> [What the exercise asks]
Whenever a line below mentions the word "PubMedID", that line should be copied.

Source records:
/---
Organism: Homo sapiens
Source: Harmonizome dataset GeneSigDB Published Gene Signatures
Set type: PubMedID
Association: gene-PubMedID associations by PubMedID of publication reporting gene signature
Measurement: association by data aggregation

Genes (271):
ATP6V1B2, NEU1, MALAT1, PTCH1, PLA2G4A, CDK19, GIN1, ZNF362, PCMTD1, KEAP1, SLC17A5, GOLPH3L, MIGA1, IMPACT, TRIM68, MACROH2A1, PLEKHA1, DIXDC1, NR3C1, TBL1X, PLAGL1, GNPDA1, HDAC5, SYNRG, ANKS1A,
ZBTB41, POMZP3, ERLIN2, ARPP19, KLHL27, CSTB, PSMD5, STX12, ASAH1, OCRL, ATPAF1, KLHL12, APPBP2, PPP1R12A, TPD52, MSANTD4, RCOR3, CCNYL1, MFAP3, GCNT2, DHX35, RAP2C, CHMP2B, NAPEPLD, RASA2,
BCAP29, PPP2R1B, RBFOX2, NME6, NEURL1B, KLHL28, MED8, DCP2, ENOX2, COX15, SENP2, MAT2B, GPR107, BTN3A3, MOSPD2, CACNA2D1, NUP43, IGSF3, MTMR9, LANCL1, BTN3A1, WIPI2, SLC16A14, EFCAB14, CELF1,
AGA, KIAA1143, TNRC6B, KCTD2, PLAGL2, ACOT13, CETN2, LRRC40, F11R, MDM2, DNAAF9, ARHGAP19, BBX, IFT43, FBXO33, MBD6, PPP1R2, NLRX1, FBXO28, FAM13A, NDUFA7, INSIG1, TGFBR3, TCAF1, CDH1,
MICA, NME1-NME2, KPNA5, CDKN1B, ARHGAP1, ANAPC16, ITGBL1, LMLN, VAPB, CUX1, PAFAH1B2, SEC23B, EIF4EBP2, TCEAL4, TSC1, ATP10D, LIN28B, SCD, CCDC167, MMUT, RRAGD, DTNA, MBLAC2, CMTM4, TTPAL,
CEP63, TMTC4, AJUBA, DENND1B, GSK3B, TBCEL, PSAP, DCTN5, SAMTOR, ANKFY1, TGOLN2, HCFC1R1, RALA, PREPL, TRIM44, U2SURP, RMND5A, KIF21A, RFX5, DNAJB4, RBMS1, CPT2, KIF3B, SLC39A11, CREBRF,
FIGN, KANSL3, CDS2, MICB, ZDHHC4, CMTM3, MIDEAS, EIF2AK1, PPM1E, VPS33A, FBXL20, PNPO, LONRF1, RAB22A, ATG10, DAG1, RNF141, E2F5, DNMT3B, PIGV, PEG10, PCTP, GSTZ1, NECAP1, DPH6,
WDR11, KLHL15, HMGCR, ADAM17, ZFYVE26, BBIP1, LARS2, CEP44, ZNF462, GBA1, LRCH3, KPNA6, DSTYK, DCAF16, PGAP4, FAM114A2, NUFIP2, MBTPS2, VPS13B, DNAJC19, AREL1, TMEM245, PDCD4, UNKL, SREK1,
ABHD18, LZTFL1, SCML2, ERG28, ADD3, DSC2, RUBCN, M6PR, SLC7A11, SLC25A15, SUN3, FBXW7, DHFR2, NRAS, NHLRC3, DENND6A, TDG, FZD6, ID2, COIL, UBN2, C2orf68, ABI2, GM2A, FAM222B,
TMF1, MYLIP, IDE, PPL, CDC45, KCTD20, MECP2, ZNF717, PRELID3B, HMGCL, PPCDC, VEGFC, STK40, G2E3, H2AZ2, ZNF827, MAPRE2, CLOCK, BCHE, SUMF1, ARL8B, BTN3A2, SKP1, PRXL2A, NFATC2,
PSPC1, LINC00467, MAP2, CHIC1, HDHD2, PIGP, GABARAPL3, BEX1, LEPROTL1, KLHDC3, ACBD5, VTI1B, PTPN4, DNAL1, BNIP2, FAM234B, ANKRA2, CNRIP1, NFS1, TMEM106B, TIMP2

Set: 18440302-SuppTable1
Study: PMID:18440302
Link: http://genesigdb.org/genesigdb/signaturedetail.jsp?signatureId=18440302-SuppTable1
\---
> [Solved problem]
Set type: PubMedID
Association: gene-PubMedID associations by PubMedID of publication reporting gene signature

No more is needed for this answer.